◆ PROBLEM DETAILS
Where a line contains the word "methionine", copy that line from the records below.
[Start of Attachment]
# De Novo Triacylglycerol Biosynthesis TG(8:0/15:0/10:0) (SMP0139525)

Organism: Mus musculus
Category: Metabolite Pathway / Metabolic

## Description
A triglyceride (TG, triacylglycerol, TAG, or triacylglyceride) is an ester derived from glycerol and three fatty acids. Triglycerides are the main constituents of body fat in humans and other animals, as well as vegetable fat. They are also present in the blood to enable the bidirectional transference of adipose fat and blood glucose from the liver, and are a major component of human skin oils. (Wikipedia) De novo biosynthesis of triglycerides is also known as the phosphatidic acid pathway, and it is mainly associated with the liver and adipose tissue. All membrane-localized enzymes are coloured dark green in the image. First, dihydroxyacetone phosphate (or glycerone phosphate) from glycolysis is used by the cytosolic enzyme glycerol-3-phosphate dehydrogenase [NAD(+)] to synthesize sn-glycerol 3-phosphate. Second, the mitochondrial outer membrane enzyme glycerol-3-phosphate acyltransferase esterifies an acyl-group to the sn-1 position of sn-glycerol 3-phosphate to form 1-acyl-sn-glycerol 3-phosphate (lysophosphatidic acid or LPA). The next three steps are localized to the endoplasmic reticulum membrane. The enzyme 1-acyl-sn-glycerol-3-phosphate acyltransferase converts LPA into phosphatidic acid (1,2-diacyl-sn-glycerol 3-phosphate) by esterifying an acyl-group to the sn-2 position of the glycerol backbone. Next, magnesium-dependent phosphatidate phosphatase catalyzes the conversion of phosphatidic acid into diacylglycerol. Last, the enzyme diacylglycerol O-acyltransferase synthesizes triacylglycerol from diacylglycerol and a fatty acyl-CoA.

## Proteins
Glycerol-3-phosphate dehydrogenase [NAD(+)], cytoplasmic (Gpd1, P13707); Glycerol-3-phosphate dehydrogenase [NAD(+)], cytoplasmic (Gpd1, Q5DTS5); Glycerol-3-phosphate acyltransferase; 1-acyl-sn-glycerol-3-phosphate acyltransferase

## Genes in the diagram
Gpam, Agpat1, Lpin1, Dgat1

## Metabolites
Coenzyme A; Decanoyl-CoA; DG(8:0/15:0/0:0); Dihydroxyacetone phosphate; Glycerol 3-phosphate; Hydrogen Ion; LysoPA(8:0/0:0); NAD; NADH; Octanoyl-CoA; PA(8:0/15:0); Pentadecanoyl-CoA; Phosphate; TG(8:0/15:0/10:0); Water

## Reactions among these elements
1. Dihydroxyacetone phosphate + NADH => Glycerol 3-phosphate + NAD; catalysed by Glycerol-3-phosphate dehydrogenase [NAD(+)], cytoplasmic (Gpd1)
2. Octanoyl-CoA + Glycerol 3-phosphate => Coenzyme A + LysoPA(8:0/0:0); catalysed by Glycerol-3-phosphate acyltransferase (Gpam)
3. LysoPA(8:0/0:0) + Pentadecanoyl-CoA => Coenzyme A + PA(8:0/15:0); catalysed by 1-Acyl-sn-glycerol-3-phosphate acyltransferase (Agpat2)
4. PA(8:0/15:0) + Water => DG(8:0/15:0/0:0) + Phosphate; catalysed by Phosphatidate phosphatase (Lpin1)
5. DG(8:0/15:0/0:0) + Decanoyl-CoA => TG(8:0/15:0/10:0) + Coenzyme A; catalysed by Diacylglycerol O-acyltransferase

## References
PMID 3027100, PMID 3755721, PMID 3015943, PMID 1721057, PMID 16682971, PMID 16141072, PMID 9299423, PMID 14656967, PMID 15367102, PMID 11792863, PMID 11138012, PMID 9789033
One subsystem of ME_matrix_GlcAer_WT (opencobra/cobratoolbox), a genome-scale metabolic model of an organism or community that the file does not name: 35 reactions.
The model file names no subsystems; reactions are grouped by the subsystem or pathway that their identifiers have in BiGG, VMH, KEGG or MetaCyc.

1. 1,2 diacylglycerol transport via flipping (periplasm to cytoplasm, n-C12:0)
   12dgr120 [compartment p] -> 12dgr120

2. 1,2 diacylglycerol transport via flipping (periplasm to cytoplasm, n-C14:0)
   12dgr140 [compartment p] -> 12dgr140

3. 1,2 diacylglycerol transport via flipping (periplasm to cytoplasm, n-C14:1)
   12dgr141 [compartment p] -> 12dgr141

4. 1,2 diacylglycerol transport via flipping (periplasm to cytoplasm, n-C16:0)
   12dgr160 [compartment p] -> 12dgr160

5. 1,2 diacylglycerol transport via flipping (periplasm to cytoplasm, n-C16:1)
   1,2-Diacyl-sn-glycerol (dihexadec-9-enoyl, n-C16:1) [compartment p] -> 1,2-Diacyl-sn-glycerol (dihexadec-9-enoyl, n-C16:1)

6. 1,2 diacylglycerol transport via flipping (periplasm to cytoplasm, n-C18:0)
   12dgr180 [compartment p] -> 12dgr180

7. 1,2 diacylglycerol transport via flipping (periplasm to cytoplasm, n-C18:1)
   1,2-Diacyl-sn-glycerol (dioctadec-11-enoyl, n-C18:1) [compartment p] -> 1,2-Diacyl-sn-glycerol (dioctadec-11-enoyl, n-C18:1)

8. (R)-Propane-1,2-diol facilitated transport (periplasm)
   12ppd-R [compartment p] <-> 12ppd-R

9. (S)-Propane-1,2-diol facilitated transport (periplasm)
   12ppd-S [compartment p] <-> 12ppd-S

10. 2,3-diaminopropionate transport in via proton symport
   23dappa [compartment p] + H+ [compartment p] -> H+ + 23dappa

11. Acetaldehyde reversible transport (periplasm)
   Acetaldehyde [compartment p] <-> Acetaldehyde

12. Acetate reversible transport via proton symport (periplasm)
   ac [compartment p] + H+ [compartment p] <-> H+ + ac

13. L-asparagine transport via ABC system (periplasm)
   ATP C10H12N5O13P3 + H2O + asn-L [compartment p] -> ADP C10H12N5O10P2 + asn-L + H+ + Phosphate

14. CO2 transporter via diffusion (periplasm)
   CO2 [compartment p] <-> CO2

15. D-cysteine uptake via ABC system (periplasm)
   ATP C10H12N5O13P3 + H2O + cys-D [compartment p] -> ADP C10H12N5O10P2 + H+ + Phosphate + cys-D

16. L-cysteine uptake via ABC system (periplasm), EC 3.6.3.21
   ATP C10H12N5O13P3 + H2O + cys-L [compartment p] -> ADP C10H12N5O10P2 + cys-L + H+ + Phosphate

17. M-diaminopimelic acid ABC transport (periplasm)
   ATP C10H12N5O13P3 + H2O + Meso-2,6-Diaminoheptanedioate [compartment p] -> ADP C10H12N5O10P2 + H+ + Phosphate + Meso-2,6-Diaminoheptanedioate

18. Dihydroxyacetone transport via facilitated diffusion (periplasm)
   dha [compartment p] <-> dha

19. Ethanolamine transport in via proton symport
   etha [compartment p] + H+ [compartment p] -> H+ + etha

20. Ethanol reversible transport via proton symport (periplasm)
   etoh [compartment p] + H+ [compartment p] <-> H+ + etoh

21. Formaldehyde transport via diffusion (periplasm)
   fald [compartment p] <-> fald

22. Guanine transport via diffusion (periplasm)
   gua [compartment p] <-> gua

23. H2s transport (periplasm)
   h2s -> h2s [compartment p]

24. Hydrogen transport diffusion (periplasm)
   h2 [compartment p] <-> h2

25. Hypoxanthine transport (periplasm)
   hxan [compartment p] <-> hxan

26. L-methionine S-oxide transport via ABC system (periplasm)
   ATP C10H12N5O13P3 + H2O + metsox-S-L [compartment p] -> ADP C10H12N5O10P2 + H+ + Phosphate + metsox-S-L

27. L-methionine R-oxide transport via ABC system (periplasm)
   ATP C10H12N5O13P3 + H2O + metsox-R-L [compartment p] -> ADP C10H12N5O10P2 + H+ + Phosphate + metsox-R-L

28. Nicotinic acid uptake (periplasm)
   nac [compartment p] -> nac

29. NMN transport via NMN glycohydrolase (periplasm), EC 3.2.2.14
   H2O + NMN C11H14N2O8P [compartment p] -> H+ + ncam + r5p

30. Phenylacetaldehyde reversible transport via proton symport (periplasm)
   H+ [compartment p] + Phenylacetaldehyde [compartment p] <-> H+ + Phenylacetaldehyde

31. Propanal transport via channel (periplasm)
   ppal <-> ppal [compartment p]

32. Pyruvate reversible transport via proton symport (periplasm)
   H+ [compartment p] + pyr [compartment p] <-> H+ + pyr

33. Succinate transport out via proton antiport (periplasm)
   H+ [compartment p] + succ -> H+ + succ [compartment p]

34. Thymine transport out via proton antiport (periplasm)
   H+ [compartment p] + thym -> H+ + thym [compartment p]

35. Xanthine reversible transport (periplasm)
   xan [compartment p] <-> xan

Subsystem: Transport, Inner Membrane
[End of Attachment]
◆ TASK RESULT
26. L-methionine S-oxide transport via ABC system (periplasm)
27. L-methionine R-oxide transport via ABC system (periplasm)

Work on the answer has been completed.